The next thing Anse would probably say for himself in proving that he is more

than just a shape to fill a lack is that, in a way, he transcended Addies judgment on him by actually fulfilling his promise of bringing her to Jefferson. He ventured out of his comfort zone of beliefs that roads bring misfortune and that man was made for staying to, in order to keep his word-- the very same word that Addie criticized as empty. This no way implies that Anse would be forgiven for exploiting his children in making them do most of the work. We could see though that no matter how useless Anses actions in the struggles of fire and water in the Bundrens journey, he still serves an important purpose that is easily misjudged. Samson perfectly captures Anses worth in his monologue:

"I notice how it takes a lazy man, a man that hates moving, to get set on moving once he does get started off, the same as when he was set on staying still, like it ain't the moving he hates so much as the starting and the stopping (p73)."

We could see from here that it is the starting and stopping that Anse dislikes and not the actually the event of acting. Therefore it is a misunderstanding that Anse is incapable of action. It is just that he is static in his conditions. He is resistant to constant change rather than change itself. With that said, this trait of his actually becomes valuable to the journey. That is why he is so easily convinced by Dewey Dell that they have to continue their journey to Jefferson and not bury Addie elsewhere. This is why we cannot doubt him when he says I give her my promise. Her mind is set on it (p.74). The Bundrens spirit of relentlessness could actually be derived from Anses desire to keep his word.

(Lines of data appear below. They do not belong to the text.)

Reaction: PMF [side 1] + uracil [side 1] = PMF [side 2] + uracil [side 2]
Mass and charge balanced. Transport between compartments.
Compounds:
- PMF (MNXM01; mnx:PMF), H, charge 1, SMILES [H+]
- uracil (MNXM1368456; chebi:17568), C4H4N2O2, charge 0, SMILES O=C1C=CNC(=O)N1

The same reaction in each source database:
- BiGG: H+ [cytosol] + Uracil [cytosol] = H+ [extracellular] + Uracil [extracellular]
- BiGG: H+ [cytosol] + Uracil [cytosol] = H+ [periplasm] + Uracil [periplasm]
- MetaCyc: H+ [outside] + uracil [outside] <=> H+ [inside] + uracil [inside]
- Rhea: uracil(in) + H(+)(in) = uracil(out) + H(+)(out)
- VMH: h [extracellular] + uracil [extracellular] => h [cytosol] + uracil [cytosol]
- VMH: h [periplasm] + uracil [periplasm] => h [cytosol] + uracil [cytosol]

Names: Uracil transport in via proton symport; Uracil transport in via proton symport (periplasm); uracil:proton symport

Source identifiers: BiGG URAt2, BiGG URAt2pp, MetaCyc TRANS-RXN-132, Rhea 29239, VMH URAt2, VMH URAt2pp, VMH URAt2r, VMH URAt2rpp
MetaNetX MNXR195603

The last thing that Anse would probably say in his defense is that he is a hunchback, an argumentum ad misericordiam perhaps yet still valid if we remove our pretenses. What is meant by removing our pretenses is that we should take in consideration that there are certain circumstances that Anse is not in control of just as it is not his fault that he is a hunchback. An instance that strikingly shows this is when after Addies death, Anse approaches her deathbed as Darl narrates:

Pa stands over the bed, dangle-armed, humped, motionless. He raises his hand to his head, scouring his hair, listening to the saw. He comes nearer and rubs his hand, palm and back, on his thigh and lays it on her face and then on the hump of quilt as he saw Dewy Dell do, trying to smoothe it up to the chin, but disarranging it instead. He tries to smoothe it again , clumsily his hand awkward as a claw, smoothing at the wrinkles which he made and which continue to emerge beneath his hand with perverse ubiquity, so that at last he desists, his hand falling to his side and stroking itself again, palm and back, on his thigh. (p.35)

Notice how the wrinkles continue beneath his hand with perverse ubiquity. In this most rare and subtle gesture where Anses love (if any) for Addie, could be identified, the wrinkles between them could not be smoothed out. It is not a matter of attempting then for Anse. Maybe it is a matter of inadequacy in his case or even rejection in Addies case. As Anse at last desists in showing affection for Addie, maybe it is inevitable in turn that he results into showing affection only for himself.

Now we have heard the apologetic of Anse, one thing is certain: The character of Anse Bunden is not readily to be judged as empty and dead as Addie in the story would say so. This is important to take note as it may detract the careless reader in concluding that the theme of the novel is actions speak louder than words when actually it is more complex than that. There is more to see than the apparent hypocrisy that Anse shows. Though there is little to be loved about him he can certainly still be loved.